“Krugman Concedes Defeat,” Emily Esfahani Smith writes at Ricochet:
I don’t usually see the words “marvelous” and “Krugman” in a sentence together, but Fred Douglass over at The American Thinker has the good news (hat tip Cindy Simpson):
A marvelous thing happened over on Paul Krugman’s blog at the New York Times last week. Krugman effectively conceded defeat on a range of economic debates. Who defeated him? People who posted comments on his New York Times blog. Mere commenters.
More from Smith’s Ricochet post:
Once upon a time, Professor Krugman gushed “I love my commenters.” Why? They showered him with fawning praise: “Paul, you are a God-send for those of us who appreciate a superior intellect with common sense! Thanks for applying your brilliance,” and “Paul, dig deep dude. You are brilliant.”
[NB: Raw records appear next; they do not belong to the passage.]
  5'-Phosphoribosyl-N-formylglycinamide <=> 2-(Formamido)-N1-(5'-phosphoribosyl)acetamidine. ATP + 5'-Phosphoribosyl-N-formylglycinamide + L-Glutamine + H2O <=> ADP + Orthophosphate + 2-(Formamido)-N1-(5'-phosphoribosyl)acetamidine + L-Glutamate (R04463, EC 6.3.5.3). Catalysed by phosphoribosylformylglycinamidine synthase subunit PurS: purS (Ms3S1_22510); phosphoribosylformylglycinamidine synthase subunit PurQ / glutaminase: purQ; phosphoribosylformylglycinamidine synthase subunit PurL: purL (Ms3S1_23500).
  2-(Formamido)-N1-(5'-phosphoribosyl)acetamidine <=> Aminoimidazole ribotide. ATP + 2-(Formamido)-N1-(5'-phosphoribosyl)acetamidine <=> ADP + Orthophosphate + Aminoimidazole ribotide (R04208, EC 6.3.3.1). Catalysed by phosphoribosylformylglycinamidine cyclo-ligase: purM (Ms3S1_02740).
  1-(5'-Phosphoribosyl)-5-amino-4-(N-succinocarboxamide)-imidazole <=> 1-(5'-Phosphoribosyl)-5-amino-4-imidazolecarboxamide. 1-(5'-Phosphoribosyl)-5-amino-4-(N-succinocarboxamide)-imidazole <=> Fumarate + 1-(5'-Phosphoribosyl)-5-amino-4-imidazolecarboxamide (R04559, EC 4.3.2.2). Catalysed by adenylosuccinate lyase: purB (Ms3S1_33090).
  1-(5'-Phosphoribosyl)-5-amino-4-imidazolecarboxamide <=> 1-(5'-Phosphoribosyl)-5-formamido-4-imidazolecarboxamide. 10-Formyltetrahydrofolate + 1-(5'-Phosphoribosyl)-5-amino-4-imidazolecarboxamide <=> Tetrahydrofolate + 1-(5'-Phosphoribosyl)-5-formamido-4-imidazolecarboxamide (R04560, EC 2.1.2.3). Catalysed by phosphoribosylaminoimidazolecarboxamide formyltransferase / IMP cyclohydrolase: purH.
  (S)-3-Methyl-2-oxopentanoic acid + Enzyme N6-(lipoyl)lysine <=> [Dihydrolipoyllysine-residue (2-methylpropanoyl)transferase] S-(2-methylbutanoyl)dihydrolipoyllysine + CO2 (R04225, EC 1.2.4.4). Catalysed by 2-oxoisovalerate dehydrogenase E1 component subunit alpha: pdhA_2 (Ms3S1_13390).
  Enzyme N6-(dihydrolipoyl)lysine + NAD+ <=> Enzyme N6-(lipoyl)lysine + NADH + H+ (R07618, EC 1.8.1.4). Catalysed by dihydrolipoyl dehydrogenase: lpdA_1, lpdA_2.

[Other genes on the map]
  ppdK (Ms3S1_08960): pyruvate, orthophosphate dikinase [K01006; EC 2.7.9.1]
  pvdA (Ms3S1_16600): L-ornithine N5-monooxygenase [K10531; EC 1.14.13.195, 1.14.13.196]
  pvdA (Ms3S1_p21270): L-ornithine N5-monooxygenase [K10531; EC 1.14.13.195, 1.14.13.196]

[Modules complete in this genome]
  Histidine biosynthesis, PRPP => histidine (M00026)
  Ornithine-ammonia cycle (M00978)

But how the times have changed.
Now, whenever the professor sings his one note tune–austerity: bad, stimulus: good, tax cuts: bad, Keynes: good–his commenters scribble away long posts, full of data and analysis, applying the sand to Krugman’s flimsy economic vasoline. As Douglass writes, the comments responding to Krugman were “reasoned. They were knowledgeable. They carried citations to economic science literature that one might expect in a Ph.D. dissertation.”
Here are some pretty damning examples of Krugman getting sand kicked in his face on his own beach:
[Click over to Ricochet for the quotes from Krugman’s commenters — Ed]
As a result of such posts from the commenters–“ranters” and “trolls,” as Krugman has come to call them–the professor has changed his comments moderation policy. Now, comments can be no longer than “three inches.” As Douglass says, Krugman’s “thinking must have been thus: Three inches are sufficient to write “Krugman is brilliant,” but not sufficient to present a documented and persuasive rebuttal to whichever of Krugman’s standard arguments he was peddling that day.”
No, really! Here’s Krugman’s post from July 28th:
I’m going to try an experiment here. As regular readers know, a lot of comment inches on every post are taken up by the same few ranters, who say the same thing every time; it kind of degrades the experience for everyone else. But I’m not going to edit out hostile comments (and by the way, neither I nor the various other people who moderate here ever have.) What I’m going to try instead is a three-inch rule: if it takes up more than about 3 inches on my screen, I’m going to tag it as spam. I don’t know if the other moderators will follow suit, but I’m suggesting they do.
So feel free to rant, if you’re so inclined. But if you want your insights published, keep your language clean, and be terse. You’ll probably find that it improves your writing style.
Hey, it’s no fun when the Confirmation Bias you’re used to stops flowing.
It’s Krugman’s blog at the New York Times, and he and Pinch can do what they want with it. But like the JournoList scandal (of which, Krugman was a member), this is yet another example of America’s Ruling Class being frustrated that it’s no longer 1965, and they don’t have a monopoly on how — and in which direction — information flows.